The Witches Of Walford

by | 21st, February 2005

‘EASTENDERS celebrates its twentieth anniversary this week with two murders and an abortion. It seems that the good old fashioned Cockney party spirit lives on.

‘When shall we three meet again?’

Unless you’ve been in Camp X-ray for the past six months, you can’t fail to know that Dirty Den is about to die for the second time.

The three Witches of E20 – Sam, Zoe and Chrissie – have formed an unholy alliance and have agreed to help each other get revenge on the man who’s destroyed their lives.

Zoe wants to make him suffer after he tricked her into sleeping with him and getting her pregnant – a pregnancy she had the good sense to terminate.

Sam has just discovered that Den helped the Mitchell family lawyer, Marcus, swindle her out of everything she owned – including The Vic.

And Chrissie – well, she’s married to the hideous old goat and that’s reason enough.

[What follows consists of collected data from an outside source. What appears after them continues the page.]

GOBP_NEGATIVE_REGULATION_OF_GLYCOPROTEIN_METABOLIC_PROCESS
Mus musculus, MSigDB 2026.2.Mm, GO biological process

negative regulation of glycoprotein metabolic process

Exact source: GO:1903019

Members (19):
- Slc2a10 (solute carrier family 2 (facilitated glucose transporter), member 10)
- Acot8 (acyl-CoA thioesterase 8)
- Hbegf (heparin-binding EGF-like growth factor)
- Ptx3 (pentraxin related gene)
- Itm2c (integral membrane protein 2C)
- Bace2 (beta-site APP-cleaving enzyme 2)
- Jak3 (Janus kinase 3)
- Itm2a (integral membrane protein 2A)
- Adam10 (a disintegrin and metallopeptidase domain 10)
- Gdpd5 (glycerophosphodiester phosphodiesterase domain containing 5)
- Mesd (mesoderm development LRP chaperone)
- Cst3 (cystatin C)
- Apcs (amyloid P component, serum)
- Itm2b (integral membrane protein 2B)
- Abca7 (ATP-binding cassette, sub-family A member 7)
- Ago2 (argonaute RISC catalytic subunit 2)
- Mest (mesoderm specific transcript)
- Aatf (apoptosis antagonizing transcription factor)
- Mgat4d (MGAT4 family, member D)
Organism: Homo sapiens
Source: Enrichr library DisGeNET
Set type: genes associated with a disease
Resource: https://www.disgenet.org

Genes (24):
NDUFA11, NDUFV1, NDUFAF5, GFAP, NDUFAF4, PIK3CA, NDUFS4, NDUFAF1, NDUFS1, NDUFB3, TIMMDC1, NDUFV2, FOXRED1, NDUFAF3, TMEM126B, NUBPL, NDUFS3, NDUFS2, NDUFA1, AKT1, PTEN, NDUFAF2, NDUFS6, NDUFB9

Set: Progressive macrocephaly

Chrissie has managed to trick Den into signing a document that gives her legal rights over all his worldly assets – i.e. The Vic and his hideous leather jacket. So now the scene is set for the one-hour ‘Who Murdered Dirty Den?’ special which producers are hoping is going to pull in more viewers than the BBC Four testcard.

Andy is set to join Den in the (mockney) gangsters’ paradise in the sky when he also gets murdered. New hood on the block Johnny Allen has decided that the Square ain’t big enough for two cardboard stereotypes, so he lures Andy into a lay-by and kills him.

Which is actually a bit of a shame as Andy has improved immeasurably over the past couple of months – likening Jake Moon’s mental capacities to a monkey with a Rubik’s cube.

More bad news in store for two other Walford residents when the Department of Work and Pensions comes knocking on the Miller’s door.

Stacy contacted them out of spite when Rosie Miller called her every name out of the Tourettes dictionary for almost killing her son Darren with an alcohol overdose.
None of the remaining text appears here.